§ **PROBLEM STATEMENT**: Look through the records below for the line with "- APOA1 (apolipoprotein A1)". Return that line and each one after it up to and including the line with "- PNLIPRP2 (pancreatic", exactly.

Source data
*****
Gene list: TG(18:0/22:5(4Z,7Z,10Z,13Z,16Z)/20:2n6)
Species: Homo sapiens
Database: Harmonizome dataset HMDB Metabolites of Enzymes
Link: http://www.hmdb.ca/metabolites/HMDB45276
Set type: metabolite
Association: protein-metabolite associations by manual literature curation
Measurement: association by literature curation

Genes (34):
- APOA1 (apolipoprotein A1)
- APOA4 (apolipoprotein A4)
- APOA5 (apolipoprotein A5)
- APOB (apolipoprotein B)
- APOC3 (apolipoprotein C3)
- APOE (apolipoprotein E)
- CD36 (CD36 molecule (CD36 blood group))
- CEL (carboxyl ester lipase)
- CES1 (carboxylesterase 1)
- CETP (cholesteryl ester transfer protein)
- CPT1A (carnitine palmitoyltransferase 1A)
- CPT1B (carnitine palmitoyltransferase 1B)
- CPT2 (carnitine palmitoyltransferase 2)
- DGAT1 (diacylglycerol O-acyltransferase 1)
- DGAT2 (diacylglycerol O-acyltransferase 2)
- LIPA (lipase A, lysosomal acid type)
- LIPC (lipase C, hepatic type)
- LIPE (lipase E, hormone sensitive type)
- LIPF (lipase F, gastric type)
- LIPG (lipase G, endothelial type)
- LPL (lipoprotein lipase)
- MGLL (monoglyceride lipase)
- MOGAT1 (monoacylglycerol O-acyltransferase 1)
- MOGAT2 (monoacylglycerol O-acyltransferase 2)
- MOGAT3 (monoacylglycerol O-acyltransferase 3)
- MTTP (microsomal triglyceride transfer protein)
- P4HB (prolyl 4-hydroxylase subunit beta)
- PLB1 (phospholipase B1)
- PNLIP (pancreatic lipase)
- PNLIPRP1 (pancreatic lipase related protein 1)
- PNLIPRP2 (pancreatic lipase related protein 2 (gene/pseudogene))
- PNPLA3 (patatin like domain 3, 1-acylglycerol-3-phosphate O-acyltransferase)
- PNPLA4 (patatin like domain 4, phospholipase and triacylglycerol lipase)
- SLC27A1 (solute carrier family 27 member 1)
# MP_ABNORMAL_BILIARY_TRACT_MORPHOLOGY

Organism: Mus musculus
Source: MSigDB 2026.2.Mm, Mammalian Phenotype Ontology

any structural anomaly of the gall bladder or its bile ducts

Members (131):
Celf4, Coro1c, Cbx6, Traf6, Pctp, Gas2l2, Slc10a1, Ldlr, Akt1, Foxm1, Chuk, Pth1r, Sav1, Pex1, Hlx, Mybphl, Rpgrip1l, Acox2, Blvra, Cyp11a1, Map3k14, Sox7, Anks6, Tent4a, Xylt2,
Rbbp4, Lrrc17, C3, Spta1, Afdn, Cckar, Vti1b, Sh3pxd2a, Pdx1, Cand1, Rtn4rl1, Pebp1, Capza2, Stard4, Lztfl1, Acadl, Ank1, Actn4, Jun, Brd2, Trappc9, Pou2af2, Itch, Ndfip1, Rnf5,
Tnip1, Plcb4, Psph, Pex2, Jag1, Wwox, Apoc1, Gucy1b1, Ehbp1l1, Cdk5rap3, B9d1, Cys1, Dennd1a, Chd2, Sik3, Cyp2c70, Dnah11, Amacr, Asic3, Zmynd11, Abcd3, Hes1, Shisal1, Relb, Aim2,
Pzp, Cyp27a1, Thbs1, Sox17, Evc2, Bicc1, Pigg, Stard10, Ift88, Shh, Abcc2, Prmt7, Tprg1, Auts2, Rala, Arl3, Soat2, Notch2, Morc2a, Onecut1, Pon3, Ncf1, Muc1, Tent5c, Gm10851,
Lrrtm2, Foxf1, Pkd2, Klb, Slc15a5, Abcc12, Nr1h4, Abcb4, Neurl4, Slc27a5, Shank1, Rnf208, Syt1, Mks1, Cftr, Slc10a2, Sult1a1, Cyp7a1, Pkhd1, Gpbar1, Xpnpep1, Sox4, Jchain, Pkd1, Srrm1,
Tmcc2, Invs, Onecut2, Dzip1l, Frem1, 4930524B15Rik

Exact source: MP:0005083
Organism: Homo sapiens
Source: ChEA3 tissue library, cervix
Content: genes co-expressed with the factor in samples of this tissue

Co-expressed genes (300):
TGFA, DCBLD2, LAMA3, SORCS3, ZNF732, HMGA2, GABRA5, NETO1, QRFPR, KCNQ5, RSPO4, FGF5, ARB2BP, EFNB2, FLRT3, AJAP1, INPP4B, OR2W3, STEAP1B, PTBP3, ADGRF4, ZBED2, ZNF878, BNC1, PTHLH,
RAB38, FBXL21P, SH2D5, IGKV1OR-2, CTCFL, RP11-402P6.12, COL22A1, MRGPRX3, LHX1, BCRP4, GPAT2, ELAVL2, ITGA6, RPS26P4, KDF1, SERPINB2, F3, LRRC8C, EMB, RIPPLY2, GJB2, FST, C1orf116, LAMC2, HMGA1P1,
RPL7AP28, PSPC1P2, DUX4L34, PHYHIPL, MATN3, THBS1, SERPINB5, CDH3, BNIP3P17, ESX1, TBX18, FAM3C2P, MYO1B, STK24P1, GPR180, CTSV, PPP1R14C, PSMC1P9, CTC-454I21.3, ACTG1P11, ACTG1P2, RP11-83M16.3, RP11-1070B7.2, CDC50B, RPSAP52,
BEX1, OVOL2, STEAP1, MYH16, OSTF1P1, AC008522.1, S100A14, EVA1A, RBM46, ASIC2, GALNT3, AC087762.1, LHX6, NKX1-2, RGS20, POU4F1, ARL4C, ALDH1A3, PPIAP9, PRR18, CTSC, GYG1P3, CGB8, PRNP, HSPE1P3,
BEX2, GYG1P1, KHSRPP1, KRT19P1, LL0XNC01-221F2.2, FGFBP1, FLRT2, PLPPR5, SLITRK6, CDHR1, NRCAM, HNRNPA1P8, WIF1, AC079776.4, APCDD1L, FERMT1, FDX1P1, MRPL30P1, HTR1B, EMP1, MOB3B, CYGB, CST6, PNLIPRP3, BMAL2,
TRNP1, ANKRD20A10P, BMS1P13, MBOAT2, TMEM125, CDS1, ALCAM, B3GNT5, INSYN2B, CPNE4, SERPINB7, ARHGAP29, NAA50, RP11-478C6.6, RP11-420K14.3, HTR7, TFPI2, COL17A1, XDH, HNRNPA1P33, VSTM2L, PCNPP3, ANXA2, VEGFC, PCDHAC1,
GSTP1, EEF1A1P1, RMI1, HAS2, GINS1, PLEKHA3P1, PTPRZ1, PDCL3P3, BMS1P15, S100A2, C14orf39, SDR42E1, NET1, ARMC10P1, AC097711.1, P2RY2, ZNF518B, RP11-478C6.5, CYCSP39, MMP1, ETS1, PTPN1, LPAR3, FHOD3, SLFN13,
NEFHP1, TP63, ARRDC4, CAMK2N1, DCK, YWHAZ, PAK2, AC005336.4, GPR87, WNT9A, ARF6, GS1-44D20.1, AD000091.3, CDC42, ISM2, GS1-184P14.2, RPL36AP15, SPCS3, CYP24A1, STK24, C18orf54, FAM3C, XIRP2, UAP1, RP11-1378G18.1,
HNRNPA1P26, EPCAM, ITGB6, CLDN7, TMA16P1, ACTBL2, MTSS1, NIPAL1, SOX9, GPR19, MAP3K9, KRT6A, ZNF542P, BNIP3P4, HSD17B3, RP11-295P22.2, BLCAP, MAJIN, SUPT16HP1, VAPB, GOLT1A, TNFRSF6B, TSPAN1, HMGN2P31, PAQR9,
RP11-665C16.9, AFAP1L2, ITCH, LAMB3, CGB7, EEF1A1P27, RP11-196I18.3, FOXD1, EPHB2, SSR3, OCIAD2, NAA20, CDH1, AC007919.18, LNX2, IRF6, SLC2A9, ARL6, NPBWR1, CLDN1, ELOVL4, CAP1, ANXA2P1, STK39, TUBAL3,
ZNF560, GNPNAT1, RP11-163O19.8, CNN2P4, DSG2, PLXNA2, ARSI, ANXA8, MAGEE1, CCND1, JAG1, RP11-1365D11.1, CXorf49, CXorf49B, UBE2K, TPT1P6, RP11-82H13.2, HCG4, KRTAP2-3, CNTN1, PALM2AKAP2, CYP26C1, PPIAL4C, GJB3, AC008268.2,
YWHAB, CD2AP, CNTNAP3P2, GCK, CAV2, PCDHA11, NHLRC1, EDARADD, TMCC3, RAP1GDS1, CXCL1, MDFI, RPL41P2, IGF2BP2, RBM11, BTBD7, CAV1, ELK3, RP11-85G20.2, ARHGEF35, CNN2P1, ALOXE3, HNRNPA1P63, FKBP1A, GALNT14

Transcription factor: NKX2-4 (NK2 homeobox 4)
*****
§ **SOLUTION TO THIS PROBLEM**:
- APOA1 (apolipoprotein A1)
- APOA4 (apolipoprotein A4)
- APOA5 (apolipoprotein A5)
- APOB (apolipoprotein B)
- APOC3 (apolipoprotein C3)
- APOE (apolipoprotein E)
- CD36 (CD36 molecule (CD36 blood group))
- CEL (carboxyl ester lipase)
- CES1 (carboxylesterase 1)
- CETP (cholesteryl ester transfer protein)
- CPT1A (carnitine palmitoyltransferase 1A)
- CPT1B (carnitine palmitoyltransferase 1B)
- CPT2 (carnitine palmitoyltransferase 2)
- DGAT1 (diacylglycerol O-acyltransferase 1)
- DGAT2 (diacylglycerol O-acyltransferase 2)
- LIPA (lipase A, lysosomal acid type)
- LIPC (lipase C, hepatic type)
- LIPE (lipase E, hormone sensitive type)
- LIPF (lipase F, gastric type)
- LIPG (lipase G, endothelial type)
- LPL (lipoprotein lipase)
- MGLL (monoglyceride lipase)
- MOGAT1 (monoacylglycerol O-acyltransferase 1)
- MOGAT2 (monoacylglycerol O-acyltransferase 2)
- MOGAT3 (monoacylglycerol O-acyltransferase 3)
- MTTP (microsomal triglyceride transfer protein)
- P4HB (prolyl 4-hydroxylase subunit beta)
- PLB1 (phospholipase B1)
- PNLIP (pancreatic lipase)
- PNLIPRP1 (pancreatic lipase related protein 1)
- PNLIPRP2 (pancreatic lipase related protein 2 (gene/pseudogene))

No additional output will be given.